イレカワリ~番外編~
☆☆☆

家へ帰る道のりは警戒だった。


丘の上からブレーキも掛けずに自転車で下って行く。


5階の休憩室には大きなソファが4つ。


長いテーブルが2つ。


テーブルを中央に移動して2つ隣り合わせに並べて、それを囲むようにソファを置けばいい。


飾り付けは、ド派手なやつを作ろう。


場所が病院だってことを忘れるくらいきらびやかで、可愛いのがいいな。


あれもこれも考えている間に家が見えてきて、玄関先に歩の姿を見つけた。


私服姿がボーっと突っ立っている。


俺は自転車を置くと玄関へと向かった。


正直、今はあまり会話をしたくなかったけれど、玄関先にいられたら嫌でも顔を突き合わせて会話することになる。


「こんな所でなにしてんだよ」


そう声をかけると、歩がこちらを振り向いた。


「あぁ……。
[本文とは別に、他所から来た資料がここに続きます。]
Nucleotides and nucleic acids in an organism or community that the file does not name
Subsystem of SRR9205709.asm1 (Gibbons-Lab/2021_microbiome_course_data), a genome-scale metabolic model of an organism or community that the file does not name. It holds 4 reactions and 3 genes.
The model file names no subsystems; reactions are grouped by the subsystem or pathway that their identifiers have in BiGG, VMH, KEGG or MetaCyc.

1. 3  nucleotidase  guanosine 3  phosphate, EC 3.1.3.6
   Guanosine 3 phosphate + H2O <=> Guanosine + Phosphate  (cytosol)
   Genes: k141_4_33
   Rhea 27862, 27863; KEGG R02148; MetaNetX MNXR94936

2. Deoxycytidine kinase, EC 2.7.1.145, 2.7.1.213, 2.7.1.74
   ATP + Deoxycytidine => ADP + DCMP + H+  (cytosol)
   Genes: k141_114_83
   Rhea 46040, 46041; KEGG R01666; MetaNetX MNXR95433

3. Phosphoribosylformylglycinamidine synthase, EC 6.3.5.3
   ATP + N2-Formyl-N1-(5-phospho-D-ribosyl)glycinamide + L-Glutamine + H2O => ADP + 2-(Formamido)-N1-(5-phospho-D-ribosyl)acetamidine + L-Glutamate + 2 H+ + Phosphate  (cytosol)
   Genes: k141_91_13
   Rhea 17129, 17130; MetaNetX MNXR138721

4. Uricase, EC 1.7.3.3
   2 H2O + O2 + Urate => Allantoin + CO2 + Hydrogen peroxide  (cytosol)
   Rhea 30651, 30652; MetaNetX MNXR105159

Genes: k141_4_33, k141_114_83, k141_91_13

今朝のこと、謝ろうと思って」


ぶっきら棒な口調でそう言う歩。


「沙耶の誕生日を忘れてて、悪かったよ」


ムスッとしたままでそう言う歩に、思わず笑い出してしまいそうになった。


俺も歩も、本当に素直じゃないなと感じる。


俺は歩の頭をクシャクシャッと撫でた。


「いいよ。俺も、ちょっと言い過ぎた。ごめん」


そう言うと、歩は笑顔になった。


俺もつられて笑顔になる。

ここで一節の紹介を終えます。